Dan flinched, scrambling to sit up straighter. “Director Bishop. Welcome.”
She ignored the greeting, her gaze fixed on his monitor. On it was Dan’s own project queue. A list of names, all distressingly similar in profile: single, male, transient, the kind of people who wouldn’t be missed. The kind of people Dan had been selecting for years.
“Your portfolio is… homogenous,” Bishop stated. It was not an accusation, but a simple, damning fact.
Dan’s bravado kicked back in. “It’s efficient, Director. These… sources… are low-impact, logistically simple. They meet all the necessary criteria.”
“The old criteria,” Bishop corrected, taking a soft step closer. Greg felt an irrational urge to shrink into his chair. “The criteria that have left the biome undernourished and imbalanced. You’ve been feeding it a diet of bread and water when it requires a feast.”
Feeding it? The phrase sent a shiver down Greg’s spine. It was a strange, almost organic way to describe their work.
“I don’t follow,” Dan said, his voice tight with defiance.
Bishop’s eyes narrowed, a flicker of something ancient and cold in their depths. “Our work is not about simplicity, Mr. Slater. It is about sanctity. It is about providing a varied, robust, and diverse offering. The earth is hungry. It has more sophisticated tastes than you have been giving it credit for.” She paused, letting the silence stretch until it was uncomfortable. “The memo was not a suggestion. It is now policy. Adapt.”
With that, she turned and walked away, her footsteps making no sound on the industrial carpet. She didn’t look at Greg. She didn’t need to.
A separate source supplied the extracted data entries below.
5-methoxycarbonylmethyl-2-thiouridine-tRNA biosynthesis in Pisolithus microcarpus 441

Class: tRNA modification. Proteins placed by automatic annotation (unreviewed entries).

Member: tRNA carboxymethyluridine synthase (EC 2.3.1.311). Genes: PISMIDRAFT_5549 (A0A0C9ZYB0)
  uridine(34) in tRNA + acetyl-CoA + S-adenosyl-L-methionine + H2O = 5-(carboxymethyl)uridine(34) in tRNA + 5'-deoxyadenosine + L-methionine + CoA + 2 H(+) [RHEA:61020]
Other members. Genes: PISMIDRAFT_121116 (A0A0C9YEG3), URM1 (PISMIDRAFT_688992, A0A0C9YS26), UBA4 (PISMIDRAFT_557492, A0A0C9YV39), NCS2 (PISMIDRAFT_673296, A0A0C9YVD8), PISMIDRAFT_30603 (A0A0C9YVP5), NCS6 (PISMIDRAFT_575508, A0A0C9Z392), PISMIDRAFT_92736 (A0A0C9ZNQ0), PISMIDRAFT_673710 (A0A0C9ZRE5), PISMIDRAFT_585133 (A0A0D0A258), PISMIDRAFT_301917 (A0A0D0AEU7)
Terpenoid backbone biosynthesis - Nocardiopsis akebiae
KEGG pathway nake00900
Organism: Nocardiopsis akebiae (Prokaryotes > Bacteria > Actinomycetota > Nocardiopsis)
Class: Metabolism > Metabolism of terpenoids and polyketides

[C10-C20 isoprenoid biosynthesis, bacteria (module M00364, complete in this genome)]
(1) Dimethylallyl diphosphate + Isopentenyl diphosphate => Geranyl diphosphate. Dimethylallyl diphosphate + Isopentenyl diphosphate <=> Diphosphate + Geranyl diphosphate (R01658, EC 2.5.1.1). Catalysed by geranylgeranyl diphosphate synthase, type I: KGD83_07320, KGD83_07775, KGD83_10065.
(2) Geranyl diphosphate + Isopentenyl diphosphate => trans,trans-Farnesyl diphosphate. Geranyl diphosphate + Isopentenyl diphosphate <=> Diphosphate + trans,trans-Farnesyl diphosphate (R02003, EC 2.5.1.10). Catalysed by geranylgeranyl diphosphate synthase, type I: KGD83_07320, KGD83_07775, KGD83_10065.
(3) trans,trans-Farnesyl diphosphate + Isopentenyl diphosphate => Geranylgeranyl diphosphate. trans,trans-Farnesyl diphosphate + Isopentenyl diphosphate <=> Diphosphate + Geranylgeranyl diphosphate (R02061, EC 2.5.1.29). Catalysed by geranylgeranyl diphosphate synthase, type I: KGD83_07320, KGD83_07775, KGD83_10065.

[C5 isoprenoid biosynthesis, non-mevalonate pathway (module M00096, partly present)]
(1) D-Glyceraldehyde 3-phosphate + Pyruvate <=> 1-Deoxy-D-xylulose 5-phosphate. Pyruvate + D-Glyceraldehyde 3-phosphate <=> 1-Deoxy-D-xylulose 5-phosphate + CO2 (R05636, EC 2.2.1.7). Catalysed by 1-deoxy-D-xylulose-5-phosphate synthase: dxs (KGD83_11355).
(2) 1-Deoxy-D-xylulose 5-phosphate => 2-C-Methyl-D-erythritol 4-phosphate. 2-C-Methyl-D-erythritol 4-phosphate + NADP+ <=> 1-Deoxy-D-xylulose 5-phosphate + NADPH + H+ (R05688, EC 1.1.1.267). Catalysed by 1-deoxy-D-xylulose-5-phosphate reductoisomerase: dxr (KGD83_07070).
(3) 2-C-Methyl-D-erythritol 4-phosphate => 4-(Cytidine 5'-diphospho)-2-C-methyl-D-erythritol. Reaction R05633. No gene of this genome is placed on this step.
(4) 4-(Cytidine 5'-diphospho)-2-C-methyl-D-erythritol => 2-Phospho-4-(cytidine 5'-diphospho)-2-C-methyl-D-erythritol. 4-(Cytidine 5'-diphospho)-2-C-methyl-D-erythritol + ATP <=> 2-Phospho-4-(cytidine 5'-diphospho)-2-C-methyl-D-erythritol + ADP (R05634, EC 2.7.1.148). Catalysed by 4-diphosphocytidyl-2-C-methyl-D-erythritol kinase: KGD83_05210.
(5) 2-Phospho-4-(cytidine 5'-diphospho)-2-C-methyl-D-erythritol => 2-C-Methyl-D-erythritol 2,4-cyclodiphosphate. 2-Phospho-4-(cytidine 5'-diphospho)-2-C-methyl-D-erythritol <=> 2-C-Methyl-D-erythritol 2,4-cyclodiphosphate + CMP (R05637, EC 4.6.1.12). Catalysed by 2-C-methyl-D-erythritol 2,4-cyclodiphosphate synthase: KGD83_03425.
(6) 2-C-Methyl-D-erythritol 2,4-cyclodiphosphate => 1-Hydroxy-2-methyl-2-butenyl 4-diphosphate. 2-C-Methyl-D-erythritol 2,4-cyclodiphosphate + 2 Reduced ferredoxin <=> 1-Hydroxy-2-methyl-2-butenyl 4-diphosphate + H2O + 2 Oxidized ferredoxin (R08689, EC 1.17.7.1). Catalysed by (E)-4-hydroxy-3-methylbut-2-enyl-diphosphate synthase: ispG (KGD83_07080). Alternatively: 1-Hydroxy-2-methyl-2-butenyl 4-diphosphate + H2O + Oxidized flavodoxin <=> 2-C-Methyl-D-erythritol 2,4-cyclodiphosphate + Reduced flavodoxin (R10859, EC 1.17.7.3). Catalysed by (E)-4-hydroxy-3-methylbut-2-enyl-diphosphate synthase: ispG.
(7) 1-Hydroxy-2-methyl-2-butenyl 4-diphosphate => Isopentenyl diphosphate. 1-Hydroxy-2-methyl-2-butenyl 4-diphosphate + 2 Reduced ferredoxin + 2 H+ <=> Isopentenyl diphosphate + 2 Oxidized ferredoxin + H2O (R05884, EC 1.17.7.4). Catalysed by 4-hydroxy-3-methylbut-2-en-1-yl diphosphate reductase: KGD83_25220.
(8) Isopentenyl diphosphate <=> Dimethylallyl diphosphate (R01123, EC 5.3.3.2). Catalysed by isopentenyl-diphosphate Delta-isomerase: idi (KGD83_27360), idi (KGD83_12575).

[Further reactions]
* Acetyl-CoA <=> Acetoacetyl-CoA. 2 Acetyl-CoA <=> CoA + Acetoacetyl-CoA (R00238, EC 2.3.1.9). Catalysed by acetyl-CoA C-acetyltransferase: KGD83_24040, KGD83_25400, KGD83_04435.
* Isopentenyl phosphate => Isopentenyl diphosphate. ATP + Isopentenyl phosphate <=> ADP + Isopentenyl diphosphate (R10093, EC 2.7.4.26). Catalysed by isopentenyl phosphate kinase: KGD83_08815.
* Geranyl diphosphate + Isopentenyl diphosphate => 2-cis,6-trans-Farnesyl diphosphate. Geranyl diphosphate + Isopentenyl diphosphate <=> 2-cis,6-trans-Farnesyl diphosphate + Diphosphate (R08528, EC 2.5.1.68). Catalysed by short-chain Z-isoprenyl diphosphate synthase: KGD83_25300.
* 2-cis,6-trans-Farnesyl diphosphate => trans,polycis-Polyprenyl diphosphate. 2-cis,6-trans-Farnesyl diphosphate + n Isopentenyl diphosphate <=> n Diphosphate + trans,polycis-Polyprenyl diphosphate (R09731, EC 2.5.1.88). Catalysed by trans,polycis-polyprenyl diphosphate synthase: KGD83_22070.
* 1-Hydroxy-2-methyl-2-butenyl 4-diphosphate => Dimethylallyl diphosphate. Dimethylallyl diphosphate + 2 Oxidized ferredoxin + H2O <=> 1-Hydroxy-2-methyl-2-butenyl 4-diphosphate + 2 Reduced ferredoxin + 2 H+ (R08210, EC 1.17.7.4). Catalysed by 4-hydroxy-3-methylbut-2-en-1-yl diphosphate reductase: KGD83_25220.

[Modules complete in this genome]
* C10-C20 isoprenoid biosynthesis, bacteria (M00364)
* C10-C20 isoprenoid biosynthesis, archaea (M00365)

The message had been delivered to the entire section.
Dan let out a shaky breath, a mixture of anger and fear warring on his face. He quickly settled on anger.
“Offering? Sophisticated tastes?” he muttered, turning back to Greg with a sneer. “She’s a lunatic. An eco-terrorist in a pantsuit. I’m not changing a thing. I have a project scheduled for the Bighorns next month. Prime catalyst. Classic profile. I’m running it my way. Let’s see what her ‘watchdogs’ have to say when my sector shows the highest biomass regeneration rates. Again.”
He clicked dismissively on his screen, pulling up the file for his next target, his arrogance a shield against the director’s chilling words.
Greg looked from Dan’s defiant face to his own monitor, where the smiling Thompson family waited. He felt the sterile walls of the office closing in. Bishop’s words echoed in his mind—The earth is hungry. It wasn’t a metaphor. He felt it in his bones. This wasn’t a corporate restructuring. It was a change in ritual. And Dan had just publicly declared himself a heretic.